The Gothic horror comes out wonderfully through the misguidedly homicidal love of a father for his daughter, and the spectre of guilt which hovers over him. With all that comes horrific imagery. An early scene sees Christiane playing with the dogs at their big home. It’s an unsettling image because of her blank mask. The dogs aren’t aggressive with her, yet they almost seem to treat her differently; they can’t make out her identity, they bark at her. This is the first time we start to understand that without a face, her identity is lost. A sad thing. Not long later, she takes off the mask. A woman sees her without it, screaming, though we only see a highly blurred vision of it – and still, it’s frightening, again proving showing less can sometimes do even more if the technique is done right.
Black-and-white film provides horror a unique look in certain respects. Any blood appears black, somehow messier like a spill of oil staining everything. When the naughty doctor is removing a face, we get to see a bit of gruesome stuff. Remarkably executed practical effects, which feel clinical, gruesome, and allows Eyes Without A Face to cross that threshold of the older style of Gothic horror. Here, the Gothic gets bloodier, if only for a while.
We start to realise that love isn’t what’s driving the doctor any longer when Franju shows us shots of Christiane’s recovering face after one attempted transplant. The photographs are disturbing in and of themselves. At the same time, these shots give us a window into the hubris the doctor feels in regards to his own abilities. Once it was love that drove him, now it’s simply belief in himself as a leading, groundbreaking scientist. The film also changes direction slightly after this.
Finally, it’s the image of Christiane free the animals I dig so much. She gives them freedom as she has found her own, too. Ironically, the dogs then eat her father’s face into an unrecognisable, bloody mash.

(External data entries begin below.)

Organism: Homo sapiens
Source: Gene Ontology annotations
Aspect: biological process
Evidence codes: IBA biological aspect of ancestor; IEA electronic annotation; IMP mutant phenotype

Genes annotated directly (4):
- RELB (RELB proto-oncogene, NF-kB subunit): involved in, IMP PMID:26385063; IEA
- IKZF1 (IKAROS family zinc finger 1): involved in, IMP PMID:17934067; IEA
- LY6D: involved in, IEA; IBA
- IL2RG (interleukin 2 receptor subunit gamma): involved in, IBA

Further genes annotated to more specific terms (211):
ANXA1, CR2, IL18RAP, NFAM1, THEMIS, KLF6, TCF7, MTOR, IGHM, LFNG, PSMB8, CRACR2A, PTPN2, FOXP3, EOMES, PSMB1, CTSL, TNFSF8, SCART1, ADGRG3, BLNK, RAG2, RAG1, DOCK10, TNFSF13B,
PTPRJ, SPIB, ADAM17, STAT3, ZBTB46, KIT, RABL3, PSMA6, IL2, POU2AF1, PSMA2, CD1D, HDAC5, CD28, ITGB1, CCR6, SHH, RSAD2, PBX1, PRR7, EZH2, PTK2B, TOP2B, CD8A, AICDA,
ST3GAL1, AIRE, PSMB10, ZAP70, IL21, CD3G, FLT3LG, NFKBIZ, FCGR2B, CFB, AXL, RORC, JAK1, PSMB11, MR1, TMEM98, TCF3, MSH2, GATA3, TRAF3IP2, IRF4, PIK3R1, PTPRC, GPS2, IL4,
VCAM1, ZFPM1, MEN1, LIG4, SLAMF8, CD79A, FNIP1, ATM, MS4A1, TBX21, TAOK3, IL11, SLAMF6, CD79B, FOXN1, BATF, IL6R, KLRC1, SLC25A5, FADD, ICOSLG, NHEJ1, CD4, JAG2, IL11RA,
IKZF3, SLC39A7, CD3E, HHEX, LY9, TPD52, PTGER4, JMJD1C, FLT3, PIK3R3, NOTCH2, CD3D, NFE2L2, DCAF1, PSMA5, FOXP1, SPI1, LRRC8A, IL18, BTNL8, KMT2A, NFATC3, LCK, IL12B, ZBTB7B,
CLCF1, PRDM16, ATF2, LYL1, HDAC9, PTPN22, PSMB2, PSMA1, SOX4, PSMA7, DOCK11, SYVN1, MYB, JAK3, TGFB1, PSMA3, IRF2BP2, PSMA4, ASCL2, ITK, BTNL3, SMC2, CD74, DLL1, LEPR,
CCR7, ZFP36L1, SOCS3, PSMB3, PIK3R2, ZBTB35, TOX, GPHRB, STAT4, LEP, ZFP36L2, IL6, AQP8, ENTPD7, PDP2, IL18R1, SEMA4A, LEF1, RHOH, RORA, HDAC4, IL10, IRF8, DNAJB9, NCAPH,
PIK3CD, ITGA4, CDH17, PSMB9, SMC4, IL6ST, RIPK3, GPHRA, SOX13, IL40, HMGB1, LMBR1L, KAT7, TBK1, ATP7A, CHD7, PAX5, USP44, PLCG2, SPN, PSMB4, ZBTB16, MFNG, DLL4, RHOA,
PTCRA, ZBTB7A, SLAMF1, ICOS, YY1, CEBPG, GPR183, GLI3, NFIL3, PHF14, ADAM10

GO term: lymphocyte differentiation
The process in which a relatively unspecialized precursor cell acquires specialized features of a lymphocyte. A lymphocyte is a leukocyte commonly found in the blood and lymph that has the characteristics of a large nucleus, a neutral staining cytoplasm, and prominent heterochromatin.
Identifier: GO:0030098
Synonyms: lymphocyte cell differentiation; lymphocytic blood cell differentiation
Parent terms: is a lymphocyte activation; is a mononuclear cell differentiation
Child terms with annotated genes: natural killer cell differentiation (9); B cell differentiation (93); T cell differentiation (137)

No doubt this is a 5-star classic of cinema. The performances are fantastic and they’re part of why the drama of the screenplay comes out so fine. Franju’s directing is spot on, alongside the horror. I can’t recommend this one enough. When the Halloween season creeps up on us I’m usually inclined to revisit it because there’s a mix of classic and modern you don’t find in many films. Not even the ones I mentioned earlier, such as Hitchcock’s classic; they’re good in their own right, but Franju has something more, something elegant and exotic and odd enough to feel separate from the pack.
If you’ve never seen it, this is a great one to throw on if you’re needing a throwback to the old days. There’s a few nice drops of blood, filmed gorgeously through the lens of Eugen Schüfftan, plus every bit of the black-and-white gives the movie a sense of German Expressionism, with light casting shadows in all sorts of appropriate places (notice they look like prison bars on the faces of many who enter the doctor’s home). Do yourself a solid, watch this. Hopefully you’ll get the spooks like me.